\subsubsection{Vertical and Whole-day-ahead Forecasts without Retraining}
\label{vert}

The upper-right in Figure \ref{f:inputs} shows an alternative way to
    generate forecasts for a test day before it has started:
First, a seasonally-adjusted time series $a_t$ is obtained from a vertical
    time series by STL decomposition.
Then, the actual forecasting model, trained on $a_t$, makes an $H$-step-ahead
    prediction.
Lastly, we add the $H$ seasonal na\"{i}ve forecasts for the seasonal component
    $s_t$ to them to obtain the actual predictions for the test day.

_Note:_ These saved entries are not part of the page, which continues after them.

Dipeptide transport via ABC system (gly-asn) | gly-asn-L [extracellular_0] + ATP [cytosol_0] + H2O [cytosol_0] -> H+ [cytosol_0] + gly-asn-L [cytosol_0] + Phosphate [cytosol_0] + ADP [cytosol_0] | several | 3.A.1.5.- | kb|g.261674.CDS.1030 or kb|g.261674.CDS.2731 or kb|g.261674.CDS.1027 | -
cadmium transport out via ABC system | ATP [cytosol_0] + H2O [cytosol_0] + Cd2+ [cytosol_0] -> H+ [cytosol_0] + Phosphate [cytosol_0] + Cd2+ [extracellular_0] + ADP [cytosol_0] | several | 3.6.3.3, 3.6.3.46, 3.A.3.-.- | kb|g.261674.CDS.1007 | -
Mercury (Hg+2) ABC transporter | ATP [cytosol_0] + H2O [cytosol_0] + Hg2+ [cytosol_0] -> H+ [cytosol_0] + Phosphate [cytosol_0] + ADP [cytosol_0] + Hg2+ [extracellular_0] | several | - | kb|g.261674.CDS.1007 | -
sulfate transport in via proton symport | H+ [extracellular_0] + Sulfate [extracellular_0] <-> H+ [cytosol_0] + Sulfate [cytosol_0] | several | 2.A.53.-.- | unknown gene | -
Dipeptide transport via ABC system (ala-gly) | ATP [cytosol_0] + H2O [cytosol_0] + L-alanylglycine [extracellular_0] -> H+ [cytosol_0] + Phosphate [cytosol_0] + L-alanylglycine [cytosol_0] + ADP [cytosol_0] | several | 3.6.3.23, 3.A.1.5.- | kb|g.261674.CDS.1030 or kb|g.261674.CDS.2731 or kb|g.261674.CDS.1027 | -
Cob(1)alamin transport via ABC system | ATP [cytosol_0] + H2O [cytosol_0] + Cbl [extracellular_0] -> H+ [cytosol_0] + Phosphate [cytosol_0] + Cbl [cytosol_0] + ADP [cytosol_0] | several | 3.6.3.33 | unknown genes and kb|g.261674.CDS.606 | -
Dipeptide transport via ABC system (gly-met) | ATP [cytosol_0] + Gly-Met [extracellular_0] + H2O [cytosol_0] -> H+ [cytosol_0] + Gly-Met [cytosol_0] + Phosphate [cytosol_0] + ADP [cytosol_0] | several | 3.6.3.23, 3.A.1.5.- | kb|g.261674.CDS.1030 or kb|g.261674.CDS.2731 or kb|g.261674.CDS.1027 | -
Lead (Pb+2) ABC transporter | ATP [cytosol_0] + H2O [cytosol_0] + Pb [cytosol_0] -> H+ [cytosol_0] + Phosphate [cytosol_0] + ADP [cytosol_0] + Pb [extracellular_0] | several | - | kb|g.261674.CDS.1007 | -
Gly-Phe ABC transporters | Gly-Phe [extracellular_0] + ATP [cytosol_0] + H2O [cytosol_0] -> Gly-Phe [cytosol_0] + Phosphate [cytosol_0] + ADP [cytosol_0] | several | 3.A.1.5.- | kb|g.261674.CDS.1030 or kb|g.261674.CDS.2731 or kb|g.261674.CDS.1027 | -
Thiamin-ABC transport | ATP [cytosol_0] + H2O [cytosol_0] + Thiamin [extracellular_0] -> H+ [cytosol_0] + Phosphate [cytosol_0] + ADP [cytosol_0] + Thiamin [cytosol_0] | several | 7.6.2.p | (kb|g.261674.CDS.478 or kb|g.261674.CDS.318) and unknown gene and (kb|g.261674.CDS.1306 or kb|g.261674.CDS.317) | -
Urea transport via facilitate diffusion | Urea [extracellular_0] <-> Urea [cytosol_0] | several | - | unknown gene | -
Cobalamin uptake in via ABC transport | ATP [cytosol_0] + H2O [cytosol_0] + Vitamin B12r [extracellular_0] -> H+ [cytosol_0] + Phosphate [cytosol_0] + Vitamin B12r [cytosol_0] + ADP [cytosol_0] | several | 3.6.3.33 | unknown genes and kb|g.261674.CDS.606 | -
Dipeptide transport via ABC system (ala-thr) | ATP [cytosol_0] + H2O [cytosol_0] + ala-L-Thr-L [extracellular_0] -> H+ [cytosol_0] + Phosphate [cytosol_0] + ala-L-Thr-L [cytosol_0] + ADP [cytosol_0] | several | 3.A.1.5.- | kb|g.261674.CDS.1030 or kb|g.261674.CDS.2731 or kb|g.261674.CDS.1027 | -
Dipeptide transport via ABC system (gly-pro-L) | ATP [cytosol_0] + gly-pro-L [extracellular_0] + H2O [cytosol_0] -> H+ [cytosol_0] + gly-pro-L [cytosol_0] + Phosphate [cytosol_0] + ADP [cytosol_0] | several | 3.A.1.5.- | kb|g.261674.CDS.1030 or kb|g.261674.CDS.2731 or kb|g.261674.CDS.1027 | -
magnesium transport via ABC system | ATP [cytosol_0] + H2O [cytosol_0] + Mg [extracellular_0] -> H+ [cytosol_0] + Phosphate [cytosol_0] + ADP [cytosol_0] + Mg [cytosol_0] | several | 3.6.3.2, 7.2.2.m | unknown gene | -
Fe3+-ABC transport | fe3 [extracellular_0] + ATP [cytosol_0] + H2O [cytosol_0] -> fe3 [cytosol_0] + H+ [cytosol_0] + Phosphate [cytosol_0] + ADP [cytosol_0] | several | 3.6.3.30, 7.2.2.e | unknown gene | -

Thus, only one training is required per model type, and no real-time data is
    used.
By decomposing the raw time series, all long-term patterns are assumed to be
    in the seasonal component $s_t$, and $a_t$ only contains the level with
    a potential trend and auto-correlations.
The models in this family are:
\begin{enumerate}
\item \textit{\gls{fnaive}},
      \textit{\gls{pnaive}}:
          Sum of STL's trend and seasonal components' na\"{i}ve forecasts
\item \textit{\gls{vholt}},
      \textit{\gls{vses}}, and
      \textit{\gls{vtheta}}:
          Exponential smoothing without calibration and seasonal
                       fit
\item \textit{\gls{vets}}:
          ETS calibrated as described by \cite{hyndman2008b}
\item \textit{\gls{varima}}:
          ARIMA calibrated as described by \cite{hyndman2008a}
\end{enumerate}
As mentioned in Sub-section \ref{unified_cv}, we include the sum of the
    (seasonal) na\"{i}ve forecasts of the STL's trend and seasonal components
    as forecasts on their own:
For \textit{fnaive}, we tune the "flexible" $ns$ parameter, and for
    \textit{pnaive}, we set it to a "periodic" value.
Thus, we implicitly assume that there is no signal in the remainder $r_t$, and
    predict $0$ for it.
\textit{fnaive} and \textit{pnaive} are two more simple benchmarks.